Trotz aller Schwierigkeiten hat die Familie des geschafft, ihre deutsche Sprache und Traditionen zu erhalten.

Nach den Rezepten der Uromas

„Mit uns lebte Oma Christina (die Frau von August). Sie sprach deutsch und wir antworteten ihr auf Russisch. Manchmal ging sie aus dem Haus und sprach mit anderen Großmüttern. Sie konnte ihnen nichts auf Russisch sagen, wollte aber etwas quatschen. Und sie rief uns, damit wir für sie übersetzten“, erzählte Valentina Schreyder. Heute sprechen die zwei jüngeren Generationen kein Deutsch mehr, sie feiern aber immer noch katholisch Ostern und Weihnachten, kochen Schnittsuppe und Krebli nach alten Rezepten.

Kuchen, Strudel und süße Suppen bereiten wir noch immer zu!“, sagt die Enkelin von August, Elvira Brik. „Mit der Sprache ist es anders: Ich verstehe deutsch, spreche es aber nicht. Das ist mir natürlich peinlich, aber ich kann nichts machen. Von unseren Eltern haben wir die Bibel. Früher wurde sie immer weitergegeben, bei mir steht sie als Erinnerung an früher.“

Stammbuch der Familie

Das Treffen der Generationen in Roschdestvenka wurde organisiert, damit sich alle Generationen kennenlernen können. Einer der Initiatoren für das Treffen war der Aktivist in Politik und Gesellschaft und Mitglied der Duma Viktor Schreyder: „Unsere Kinder sollen ihre Wurzeln kennen, und die Geschichte ihrer Familie“, erklärte er die Gründe des Treffens.

Das Familientreffen fand in der Schule des Dorfes statt, fast 200 Menschen nahmen daran teil. Manche der Familienmitglieder haben sich seit Jahrzehnten nicht gesehen, manche kannten sich gar nicht. „Wenn ich meinen Bekannten erzählte, dass meine Familie aus ca. 300 Menschen besteht, glaubt mir das keiner. Heutzutage so eine große Familie zu haben ist etwas sehr besonderes. Ich bin stolz, dass ich so eine große Familie habe“, sagt Roman Stengauer. Der junge Mann aus Novosibirsk hat es geschafft, bester Florist Russlands zu werden.

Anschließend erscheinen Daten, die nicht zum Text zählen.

- 0.004256 (S)-dihydroorotate + 0.001372 2,3-bisphospho-D-glycerate + 0.002171 3-phospho-D-glycerate + 0.002548 3-phosphoserine + 0.000168 acetyl-CoA + 0.003295 ADP + 0.004615 AKG + 0.040409 alanine + 0.000243 AMP + 0.001476 arginine + 0.001245 asparagine + 0.086401 aspartate + 0.027057 ATP + 0.003381 citrate + 0.023369 CoA + 0.005194 CTP + 0.000486 cysteine + 0.000214 dCMP + 0.009415 DHAP + 0.008772 fructose-1,6-bisphosphate + 0.000562 fructose-6-phosphate + 0.002808 fumarate + 0.000816 GAP + 0.000174 GDP + 0.003908 glucose-6-phosphate + 0.36912 glutamate + 0.099753 glutamine + 0.021499 glycine + 0.000104 GMP + 0.017868 GSH + 0.000104 GSSG + 0.00392 GTP + 0.002374 histidine + 0.000185 isocitrate + 0.010185 isoleucine + 0.010185 leucine + 0.00293 lysine + 0.008043 malate + 0.0037 methionine + 0.002907 NAD+ + 0.000434 NADH + 0.000162 NADP+ + 0.000376 NADPH + 0.004864 phenylalanine + 0.010237 phenylpyruvate + 0.007133 proline + 0.034017 pyruvate + 0.000162 ribose-5-phosphate + 0.028134 serine + 0.038748 threonine + 0.001042 tryptophan + 0.005431 tyrosine + 0.00077 UDP + 0.00883 UDP-glucose + 0.000567 UDP-glucuronate + 0.051926 UDP-N-acetylglucosamine + 0.010208 UTP + 0.008761 valine → metabolite pool in the cytosol. HMR_10020, no gene assigned.
- 0.0005 1-acylglycerol-3P-10,13,16,19-doco + 0.0005 1-acylglycerol-3P-10,13,16-docosa + 0.0005 1-acylglycerol-3P-10-heptade + 0.0005 1-acylglycerol-3P-11,14,17-eico + 0.0005 1-acylglycerol-3P-11,14-eicosa + 0.0005 1-acylglycerol-3P-11-docose + 0.0005 1-acylglycerol-3P-11-eico + 0.0005 1-acylglycerol-3P-12,15,18,21-tetra + 0.0005 1-acylglycerol-3P-13,16,19-doco + 0.0005 1-acylglycerol-3P-13,16-docosa + 0.0005 1-acylglycerol-3P-13-docose + 0.0005 1-acylglycerol-3P-13-eicose + 0.0005 1-acylglycerol-3P-13-octade + 0.0005 1-acylglycerol-3P-15-tetra + 0.0252 1-acylglycerol-3P-4,7,10,13,16,19-doco + 0.0039 1-acylglycerol-3P-4,7,10,13,16-docosa + 0.0109 1-acylglycerol-3P-5,8,11,14,17-eico + 0.0005 1-acylglycerol-3P-5,8,11-eico + 0.0005 1-acylglycerol-3P-5-tetrade + 0.0005 1-acylglycerol-3P-6,9,12,15,18,21-tetra + 0.0005 1-acylglycerol-3P-6,9,12,15,18-tetraco + 0.0026 1-acylglycerol-3P-6,9,12,15-octa + 0.0005 1-acylglycerol-3P-6,9-octa + 0.0056 1-acylglycerol-3P-7,10,13,16,19-docosa + 0.0011 1-acylglycerol-3P-7,10,13,16-docosa + 0.0105 1-acylglycerol-3P-7-hexade + 0.0005 1-acylglycerol-3P-7-octade + 0.0005 1-acylglycerol-3P-7-tetrade + 0.0178 1-acylglycerol-3P-8,11,14,17-eico + 0.0005 1-acylglycerol-3P-8,11-eico + 0.0005 1-acylglycerol-3P-9,12,15,18,21-tetra + 0.0005 1-acylglycerol-3P-9,12,15,18-tetraco + 0.0005 1-acylglycerol-3P-9-eicose + 0.0005 1-acylglycerol-3P-9-heptade + 0.0005 1-acylglycerol-3P-9-octade + 0.0005 1-acylglycerol-3P-9-tetrade + 0.0709 1-acylglycerol-3P-arach + 0.0271 1-acylglycerol-3P-cis-vac + 0.0228 1-acylglycerol-3P-dihomo-gamma + 0.0005 1-acylglycerol-3P-docosa + 0.0005 1-acylglycerol-3P-eico + 0.0036 1-acylglycerol-3P-gamma-lin + 0.0005 1-acylglycerol-3P-heneico + 0.0005 1-acylglycerol-3P-heptade + 0.0005 1-acylglycerol-3P-hexacosa + 0.0005 1-acylglycerol-3P-hexecose + 0.0005 1-acylglycerol-3P-laur + 0.2479 1-acylglycerol-3P-lin + 0.0047 1-acylglycerol-3P-linolen + 0.0054 1-acylglycerol-3P-myrist + 0.0005 1-acylglycerol-3P-nanode + 0.1143 1-acylglycerol-3P-ol + 0.2781 1-acylglycerol-3P-palm + 0.0005 1-acylglycerol-3P-palmn + 0.0005 1-acylglycerol-3P-pentade + 0.1271 1-acylglycerol-3P-stea + 0.0005 1-acylglycerol-3P-tetraco + 0.0005 1-acylglycerol-3P-trico + 0.0005 1-acylglycerol-3P-tridec → 1-acylglycerol-3P-LD-PC pool in the cytosol. HMR_0556, no gene assigned. PMID 16137924.

Genes: MGLL, ABHD12, ABHD6, PLIN3, PLIN2, BSCL2, FITM2, PRKACA, PRKACB, FABP4, PPP1CA, PPP1CC, PPP1CB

Jeder Verwandte wurde vorgestellt. Wenn man nämlich 38 Cousinen und Cousins hat, ist es schwer, sich jeden zu merken.

Das Familienarchiv leitet Irina Schreyder und möchte ein Familienbuch herausbringen, indem die Familiengeschichte niedergeschrieben ist. „Ich möchte, dass es nicht nur eine Liste von allen Generationen ist, sondern ein Buch über uns alle, mit Erinnerungen, Erzählungen und Familientraditionen- und Werten. Unsere Enkel können das lesen und darauf stolz sein, aus welcher fleißigen, starken und freundschaftlichen Familie sie stammen“, sagt Irina.

Auf dem Familienfest wurde beschlossen, dass das Buch zum nächsten Treffen fertig sein soll. Dies wird wohl 2020 stattfinden und ein neues Kapitel in der Familiengeschichte Schreyder öffnen.